### Work item
Every line from the first one in the listing down to the line with "Column: 41419_2026_9159_MOESM3_ESM.xlsx-Proteins-Ensembl_Gene_ID" should be restated word for word.

### Supplied entries
Paper: PMC13713989
Source: Rummagene, which extracts columns of genes from supplementary tables. Genes are given as human symbols even where the study used another organism, and not in the table's order.

Column: 41419_2026_9159_MOESM3_ESM.xlsx-Proteins-Ensembl_Gene_ID
Genes (478): HRNR, LIG4, MAP7D2, NSUN2, PHF8, NAA25, DDX20, HCFC1, XPOT, NNT, ZFR, FTSJ3, HBE1, AARS1, KRT3, ATP5F1A, OGFR, PRKDC, LRP1, KRT14, CHD1L, TOP1, NCCRP1, REPS1, SRRM1, ATXN2L, ZCCHC8, CEP85L, GON4L, SLC25A5, NCAPH, UBN1, SRRM2, EXTL3, WDR6, ACTN1, S100A7, SFMBT2, SUPT16H, PRPF6, CASK, ECT2, GGH, PRKCH, XPO7, EIF3A, OSBPL8, GCFC2, ORC1, AZGP1, PMS2, ACLY, ZC3H11A, PWP2, INTS5, PELP1, SORT1, CWC22, DCD, KIF23, KRT9, GLDC, KIF2A, HACD3, BOP1, DLG1, GTF3C2, ZC3H18, CAPRIN1, PARG, NPEPPS, MPHOSPH8, DSG1, WDR3, KRI1, SEMA4C, AP2A2, DGCR8, KRT78, CEP131, COG1, MARS1, NOTCH2, CDC5L, PKP4, RFC1, AP3B1, MATR3, ALG3, IGLL5, BCLAF1, ATAD5, GCN1, CUX1, PRDX1, RBM5, HIRA, DDB1, ATP2A2, STRIP2, PSMD1, CASC3, USP5, PNN, ATP1A1, CLTC, SP3, RBM12, ASPH, NCAPG, IARS2, TTC14, VTN, MCM10, MICAL2, AMOTL1, MPHOSPH10, XPC, KRT6A, ACTB, SF3B1, QRICH1, RBM10, GPATCH8, DDX1, GPRASP2, FBXL18, LAMB1, ZNF638, ZNF148, NOL4, HDGFL2, TXN, GTF3C3, CUL4B, BCL11A, USO1, MTREX, TBC1D10B, WWP2, ALG10, UPF1, POLR1B, THRAP3, MCM4, S100A9, S100A4, ILF3, RABL6, SCYL2, BEND3, SMARCAL1, S100A8, DSC3, DNA2, DSP, ADAR, LIMA1, LONP1, OGT, ESYT1, CDK11A, PTDSS1, CHD1, XRN2, MYO1C, HGS, ANXA2, PLEC, KRT27, UBTF, SKI, OSBPL3, KRT2, LCN1, USP10, KDM2B, TPX2, DSC1, E2F7, FAAP100, SF3B3, CLOCK, EHMT1, IPO11, NOLC1, CSE1L, KSR1, KRT77, ADD1, ZNF629, INPP4A, FYCO1, LARP4, KRT5, HSPA4L, SFPQ, KRT81, MASTL, SRSF6, OSBPL7, RNASEK, ACIN1, DSE, PCDHGB3, TOP2B, HK2, COPB1, DHX9, IPO7, ITCH, MCM6, CTNND1, UBE3C, TCOF1, FLG, GEMIN4, PIK3C3, IDE, AARS2, H1-2, PNISR, DLGAP5, SECISBP2, DGKZ, COL1A1, XYLT2, HK1, KRT80, FARP2, SYDE1, RANBP2, MVP, NUP160, GHITM, UBA1, FASN, WBP11, NLRX1, OGDH, LARP1, MAP7, MIB1, NOP2, NUP155, LARP4B, VPS50, HSP90AB1, AHSG, KANK2, DDX23, KIF18B, KRT1, INTS6, HLTF, EPS15L1, ZC3H7A, FLNC, MMS19, MORC4, OCRL, BLM, AP2B1, PLCH1, MYO1D, ANAPC2, SFMBT1, CSTA, PPIG, KRT16, INTS4, TOP2A, ADD2, HSPH1, KPLCE, HNRNPUL1, SERPINB12, RBM28, MTHFD1L, RPL3, AHR, BRD4, VPS18, AP1B1, DDX17, ANKLE2, RC3H1, KDM1A, MTHFD1, RTF1, KRT10, LYZ, NUP107, CCDC88B, DIP2A, TCAF1, GNL2, TCIRG1, WDR59, SPICE1, DHX30, SCYL1, GANAB, HNRNPM, DDX54, CTNNA1, STT3A, UTP14A, GPT, RNPS1, TMPO, PRKD2, ANKRD28, LEO1, CAT, LAMP2, SAFB, PUM2, CBL, HNRNPU, ERH, PKN3, RRBP1, ZC3H7B, SRPK2, GAPDH, SERPINB3, FAM120A, APOB, KIF18A, HSPA2, CWF19L2, MCM2, GTF2I, GIGYF2, NCKAP1, AGO4, EEF1A1, RBM25, SLC25A3, AP3S1, DDX21, INTS7, CACTIN, ARHGEF2, PARP1, DHX36, TATDN2, DNM2, LEMD3, DHX15, ALB, ATP6V0A2, CCDC141, IGHMBP2, EIF3CL, USP11, NAT10, RPL14, ANKRD52, FLG2, SRBD1, KRT74, IPO5, MCM7, RPL4, RB1, GLRX, HNRNPUL2, ZNF281, BCL11B, DDX10, HSPA4, TRIM64C, E4F1, RSL1D1, COPA, AFF4, RPL6, DIS3, LIG3, TRIM28, NUCLEOLIN, TROAP, MSH3, UBA52, GLIS3, SPEN, RBM15, EIF3B, LTF, BBX, EXOSC10, KIF5B, MIB2, JUP, URGCP, DDX11, ZNF512B, CASP14, CLEC4M, OAS3, MCM3, CPSF2, APOA1, EIF4G3, RBM27, TUBA1B, NVL, HELLS, AFG2A, CHD3, NUP98, NOP14, MOV10, DNMT1, EFTUD2, HSP90B1, PIP, TECR, AP2A1, HIC1, DEDD, TOX4, FLNA, EDEM3, SEC61A1, TMEM165, STRN, DDX46, ATP6V0A1, ETAA1, FOXM1, ZSCAN29, RBM15B, ARG1, SMARCA5, GEN1, JADE3, UTP25, GRK2, EEF2, ZSWIM9, CAD, USP7, KRT6B, WRN, A2M, CTSD, SAMD11, KRT17, SNRNP200, HERC5, CALML5, RPS15A, EXOC4, MSH2, XPO1, BRD3, CCDC14, DMBT1, NOM1, NFATC1, TSR1, RPL22, SART1, UHRF1, PCSK9, BLMH, ZC3HAV1, SND1, ERCC4, STAT6, EDC4, NUP205, ZNF318, IPO8, MSH6

Column: 41419_2026_9159_MOESM4_ESM.xlsx-Proteins-Ensembl_Gene_ID
Genes (647): SF3B3, SPEG, XPO1, MAP7D2, PRDX2, SELENBP1, UNC45B, KRT36, CALR, VDAC2, CDC5L, CKB, ECT2, S100A8, DDX46, COPG1, LGALS1, SAR1A, VCP, LEMD3, CSF1, MYBPC1, TLN1, PRKDC, VDAC3, FKBP3, SNRNP200, SLC25A5, LDB3, GSN, COQ8A, DDX3X, MDH2, C1S, ORM1, GARS1, H2BC21, MYLK2, PPP1CB, DCD, PKM, TPM1, HK2, LARP4B, AZGP1, RPS7, DDX17, SMARCAL1, ITCH, PRPS2, GEMIN2, PPIG, MTHFD1, DYNC2LI1, FBN1, USP14, OBSCN, EFTUD2, FN1, PSMB4, EXOC2, PON1, RPL31, STT3A, GPD2, KRT10, EIF4G2, SLC25A3, DECR1, CRTAC1, KRT74, ITGA3, MAP7, HNRNPA2B1, RPL4, SAFB, DNAH3, APOC3, ETFB, MAP2K6, EXOC4, KNL1, PRMT5, AGL, RPL12, PDLIM5, IDH3B, RPL6, RPS13, FLG2, HSP90AB1, HSPA9, C8B, GBP2, AMY1A, ACSL1, KRT80, TCAF1, PLCH1, HNRNPK, ADSS1, LCN1, PGK2, CFL2, NDUFA12, BOP1, UTP14C, HNRNPUL1, COPA, SERPINC1, SRL, SERPINA1, VCL, RPLP1, CFH, HSPA8, GPD1, PLIN4, CLTC, RPL13A, SFMBT1, HDGFL2, PKN3, PLTP, ATP1A2, PHB1, CLNS1A, IDH1, KDM1A, NDUFV1, EXOSC10, SAR1B, TAOK3, KRT5, TMSB4X, CA3, CA10, OSBPL3, NPEPPS, ENO1, PPIA, PRDX5, CCDC88B, ALDOA, NID2, OSBPL8, IGFALS, PRDX1, DHX36, AMPD1, HIBADH, ITIH2, IDH3A, ANXA2, ACTA1, ACTN1, HNRNPU, OTUD4, RFC1, GLDC, SERPINB6, TBCB, SNRPE, MCM3, CSTA, CKMT2, SUCLA2, IDE, PGM1, ACTN3, C4BPA, KNG1, FKBP1A, CSPG4, VWF, PSMC2, SEC22B, PRPF40A, CP, AP3B1, AHCY, CDK11A, COL6A3, OGDH, TBX10, MAST4, PSMA6, CHD3, APOC1, TMPO, DEPDC1, RBM25, SBDS, DHRS7C, ILF3, TKT, SPR, ANKRD62, AGT, H1-2, PEBP1, MYOM1, VIM, BCLAF1, TXN, XPO7, BIN1, FGA, GOT2, ITIH4, IARS2, KRT84, CCT3, MDH1, MYL11, CAMK2A, NDUFS2, FH, ANXA11, MYO1D, PARP1, ZC3H11A, ACADL, DHX9, DDX20, LMNA, SERBP1, COPB1, CMTR1, EIF3CL, PHKA1, EEF2, RPL13, DHX30, PDLIM3, GC, DOCK1, GANAB, AHNAK, NOLC1, BRD3, VDAC1, PDHA1, BLMH, HSPD1, KIF2A, TOP1, ACAA2, TMEM198, PSMA1, CASP14, KRT7, NUP98, WDR77, HSPH1, MIB1, TAGLN2, JUP, PFN1, DES, HSP90B1, ARF3, SQOR, ATP1A1, FXYD1, MYH1, EHD2, ACOX1, C5, SERPING1, FLNA, IDH2, TUBA3D, TOP2B, PDIA3, P4HB, OGT, TSN, CHI3L1, ATP2A2, RAB7A, PRR23D2, STIP1, HADHB, PSMB6, PCNT, SND1, ZNF148, ALDOC, TECR, PRRC2B, CSF3, PARK7, ALB, LARP4, LTF, CNDP2, GPI, LYZ, RBM5, UBTF, MYH6, NME2, GNL2, CDH13, CASQ1, ITIH1, SNRPD3, KLHL41, ATP10B, SOD2, MYOZ1, EIF4A2, SERPINE2, DDX23, HSPA4L, AFG2A, MCM6, ADSL, GSTM5, NARS1, TSR1, TUBB4B, EIF2S1, NDUFS4, SYNPO2, YWHAG, REPS1, A1BG, FGB, RPL3, PGK1, APOA4, ALDH6A1, SRBD1, MPZ, LTA4H, PAM, SERPINB3, YWHAZ, GYS1, H1-0, CTNND1, USO1, RNF25, LIG3, IDH3G, NPM1, MOV10, DSG1, ZC3H18, EIF3B, LCP1, AP1B1, HELLS, LIMA1, RDX, H2AC20, FLNC, STC2, HNRNPD, XRN2, CHD1L, ANXA6, MMP3, SERPINF1, SMTNL2, XPOT, CAPRIN1, APOA2, IGLL5, HPX, AKR1B10, KRT6A, SART1, AIFM1, TARS1, A2M, ATP5F1A, HIRA, ATP6V1E1, PLEC, TNNC2, FABP4, COPS3, FGG, CPSF2, NDUFS5, RAB18, SPICE1, RPL28, PSMA5, FGD6, SPATA7, NDUFV2, AP2A2, HSP90AA1, PYGM, HSD17B10, EPRS1, CALML5, BRD4, RAN, USP5, PDHB, APOA1, KPRP, F13A1, UBA1, PSMD1, SUMO3, APOH, NUCKS1, TRIM28, MYL1, TPI1, CHMP1B, HCFC1, DMXL2, SCYL1, TUBA4A, PRPF6, RPS24, NEDD4, STIM1, ATP5F1B, AMBP, MYL3, NUP205, HHATL, SUPT16H, RPS3, UGP2, NOL4L, APOE, NUTF2, ATP5MK, VTN, FIS1, ORC1, ALDH1A1, HLTF, KLHL40, NOP14, TGM3, RBM15B, PFKM, SFPQ, ATL2, PCCB, AP2B1, ACO2, COX7C, AKR1B1, TGFBI, ADH1B, HP, PCBP1, PRDX3, DLAT, BPTF, MCM10, KPNB1, TCIRG1, FASN, TUFM, KRT9, HADHA, MATR3, CYC1, CARNMT1, KRT1, APCS, PROS1, NCAPG, UBA52, ENO3, PHKB, USP10, IPO5, SDHA, COL6A1, AP2A1, RAB1A, DSP, NIPSNAP2, FHL1, UBE2L3, KRT77, CYCS, ARG1, LIG4, HERC5, DDX10, HRG, DLST, CS, HRNR, F2, ORM2, AK1, HSPB2, TUBA8, GSTM1, TRIM72, AARS2, LARP1, RTN4, PDIA6, DDX54, MSH2, ATP5PO, FABP3, MBP, CHCHD3, WBP11, RBM15, S100A6, SAA4, GTF3C3, HNRNPA1L3, COPB2, NUCLEOLIN, CWC22, NDUFA8, UBE3C, DNM2, KRT14, KRT16, NDUFS8, OLA1, HSPA5, MTHFD1L, CKM, NAMPT, NCCRP1, ATIC, RPL14, CCT4, UBE2N, ZNF281, ITGB1, CST3, PRKRA, SNRPB, PLG, KIF23, ACTB, COXFA4, SRRM2, SUPV3L1, CPN2, AFM, CACNA2D1, KRT17, MYO1C, NDRG2, DDB1, MYBPC2, SERPINE1, APOB, GAPDH, TUBA1A, HSPE1, PWP2, CAMK2G, SERPINA3, GOT1, NFX1, CASC3, VAPA, ATP5PB, ILDR1, LAMP2, SF3B1, ADAR, LRP1, JCHAIN, THRAP3, PNN, GEMIN4, ETFA, NOP2, ARHGAP39, DLGAP5, YARS1, C3, CLU, CFL1, JPH2, ZCCHC8, PDIA4, RBM12, PGAM1, MYH4, TEX50, HIC2, DSC1, CAVIN1, MYOT, TPM2, CSE1L, HBB, COL6A2, HSPA4, TTN, RAP1B, PDHX, MYH2, ATP2A1, LMCD1, KRT78, PAICS, BEND3, GMPR, PDLIM7, C1QC, RBM28, KIF5B, PML, RYR1, SEMA4C, PNISR, KIF7, AARS1, MYH3, UQCRC1, HACD3, UHRF1, LONP1, CRYAB, CASK, ACTN2, SERPINB12, KRT6B, E4F1, KRT2, ACLY, NUP107, RPS19, EEF1A2, LDHB, RPSA, GGCT, CALM3, RPS8, RAB10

### Written solution
Paper: PMC13713989
Source: Rummagene, which extracts columns of genes from supplementary tables. Genes are given as human symbols even where the study used another organism, and not in the table's order.

Column: 41419_2026_9159_MOESM3_ESM.xlsx-Proteins-Ensembl_Gene_ID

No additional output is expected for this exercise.